Goodness, does she mean - to put this more politely than I did to Fox - that they're scared she might jump them? She does the Aussie slapper laugh but gives a serious answer about the frustrations of UK theatre, and "not being allowed to really act, not being able to go the extreme that I feel I'm capable of". Which is, really, just a different interpretation of what frightening someone might mean.
She has said that "all the films I've been in have failed for one reason or another". Now she says "they haven't made as much money as such and such". And "everyone does a dog now and again, eh?"
Marketing herself is not her greatest skill. "Well, that comes back to what's failure and what's success. And you know the really, really, big shame for me? Don't write this in a way that's going to be taken the wrong way," she says, now playing being Very Strict and Bossy. "Oh God. Intimacy opened the week after 9/11. So, you know, nobody in America saw it."

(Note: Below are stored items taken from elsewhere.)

One subsystem of EMBL GEMs Halofilum ochraceum XJ16, a genome-scale metabolic model of Halofilum ochraceum XJ16: 7 reactions and 7 genes.
The model file names no subsystems; reactions are grouped by the subsystem or pathway that their identifiers have in BiGG, VMH, KEGG or MetaCyc.

- Agmatine + H2O → H+ + Ammonium + N-Carbamoylputrescine in the cytosol. Agmatine deaminase (EC 3.5.3.12), encoded by WP_083330858.1.
- 2 H+ + 2 H2O + N-Carbamoylputrescine → Bicarbonate + Ammonium + Putrescine in the cytosol. N-carbamoylputrescine amidohydrolase, encoded by WP_070988691.1.
- Allantoin + H2O → Allantoate + H+ in the cytosol. Allantoinase (EC 3.5.2.5), no gene assigned.
- ATP + CO2 + Ammonium ⇌ ADP + Carbamoyl phosphate + 2 H+ in the cytosol. Carbamate kinase (EC 2.7.2.2), encoded by WP_070989005.1.
- CO2 + 5,10-Methylenetetrahydrofolate + Nicotinamide adenine dinucleotide - reduced + Ammonium → Glycine + Nicotinamide adenine dinucleotide + 5,6,7,8-Tetrahydrofolate in the cytosol. GLYCL 2 (EC 2.1.2.10), encoded by WP_070988521.1 or WP_083330991.1.
- Nicotinamide adenine dinucleotide phosphate - reduced + 2 Nitric oxide + 2 O2 → H+ + Nicotinamide adenine dinucleotide phosphate + 2 Nitrate in the cytosol. Nitric oxide dioxygenase (EC 1.14.12.17), encoded by WP_070987694.1.
- 2 H+ + H2O + (-)-Ureidoglycolate → CO2 + Glyoxylate + 2 Ammonium in the cytosol. Ureidoglycolate hydrolase (EC 3.5.3.19), encoded by WP_070988344.1.

Subsystem: Nitrogen metabolism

The last thing she says is how lovely Auckland is and how she loves that the sky changes all the time. I say, "Oh? You're being nice about New Zealand now, are you?" "When hadn't I been nice about New Zealand?" When she said in an interview that a lot of New Zealand could be dreary compared to London. "That was for the British press. Ha, ha." The last sound on my tape is Fox's cackling.
Very difficult to spend time with? No, she's a delight. Unless you were expecting to meet a visiting film star.